- _Problem_
All lines up to and including the one that contains "Paper: PMC12848774" are to be transcribed exactly, starting from the first line of the records.

Source data:
Gene lists read by software from the paper's tables and supplementary files (Rummagene). Names were converted to human gene symbols, whatever the organism studied; row order is not kept.

Genes (12): DMD DNM2 DSP DYSF FLNC MYH7 PKP2 RYR1 SGCG TNNT1 TRDN TTN
Column: main.nxml--Sex
Caption: all AM cases (19.2%, 11.1%, and 31.6% of AM1, AM2, and AM3 cases, respectively) (**Table 2**)  Putatively Damaging Variants in Subjects With AMFDSPDNM2DMDTTNRYR1DYSFPKP2SGCGMYH7FLNCMTRDNTNNT1

Paper: PMC8326270
Paper: PMC11874231
Gene lists read by software from the paper's tables and supplementary files (Rummagene). Names were converted to human gene symbols, whatever the organism studied; row order is not kept.

Column: mmc1.docx-3-Gene_name; mmc1.docx-4-Gene_name
Genes (16): FBN1, VEGFA, FAP, IGF1, COL3A1, ACTA2, FGF1, GAPDH, SOX9, COL2A1, VWF, COL9A1, TGFB1, ELN, ACAN, COL1A1
Paper: PMC12848774
Source: Rummagene, which extracts columns of genes from supplementary tables. Genes are given as human symbols even where the study used another organism, and not in the table's order.

Column: PRO-35-e70451-s001.pdf-1-Potein
Genes (11): LCN8, OBP2B, LCN2, LCN9, LCN10, AMBP, LCN6, OBP2A, LCN15, LCN1, LCN12

Column: PRO-35-e70451-s001.pdf-2-C8G
Genes (8): OR2T5, ORM1, OR2T6, RBP4, ORM2, PTGDS, PAEP, OR5B21

Column: PRO-35-e70451-s001.pdf-4-Protein
Genes (17): OBP2B, LCN10, LCN8, LCN6, PTGDS, LCN15, LCN12, ORM2, C8G, AMBP, ORM1, LCN1, PAEP, RBP4, LCN9, OBP2A, LCN2

Column: PRO-35-e70451-s001.pdf-5-ApoD
Genes (5): OR2T6, OR51E1, OR2T5, OR5B21, OR51E2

- _Response to this task_
Gene lists read by software from the paper's tables and supplementary files (Rummagene). Names were converted to human gene symbols, whatever the organism studied; row order is not kept.

Genes (12): DMD DNM2 DSP DYSF FLNC MYH7 PKP2 RYR1 SGCG TNNT1 TRDN TTN
Column: main.nxml--Sex
Caption: all AM cases (19.2%, 11.1%, and 31.6% of AM1, AM2, and AM3 cases, respectively) (**Table 2**)  Putatively Damaging Variants in Subjects With AMFDSPDNM2DMDTTNRYR1DYSFPKP2SGCGMYH7FLNCMTRDNTNNT1

Paper: PMC8326270
Paper: PMC11874231
Gene lists read by software from the paper's tables and supplementary files (Rummagene). Names were converted to human gene symbols, whatever the organism studied; row order is not kept.

Column: mmc1.docx-3-Gene_name; mmc1.docx-4-Gene_name
Genes (16): FBN1, VEGFA, FAP, IGF1, COL3A1, ACTA2, FGF1, GAPDH, SOX9, COL2A1, VWF, COL9A1, TGFB1, ELN, ACAN, COL1A1
Paper: PMC12848774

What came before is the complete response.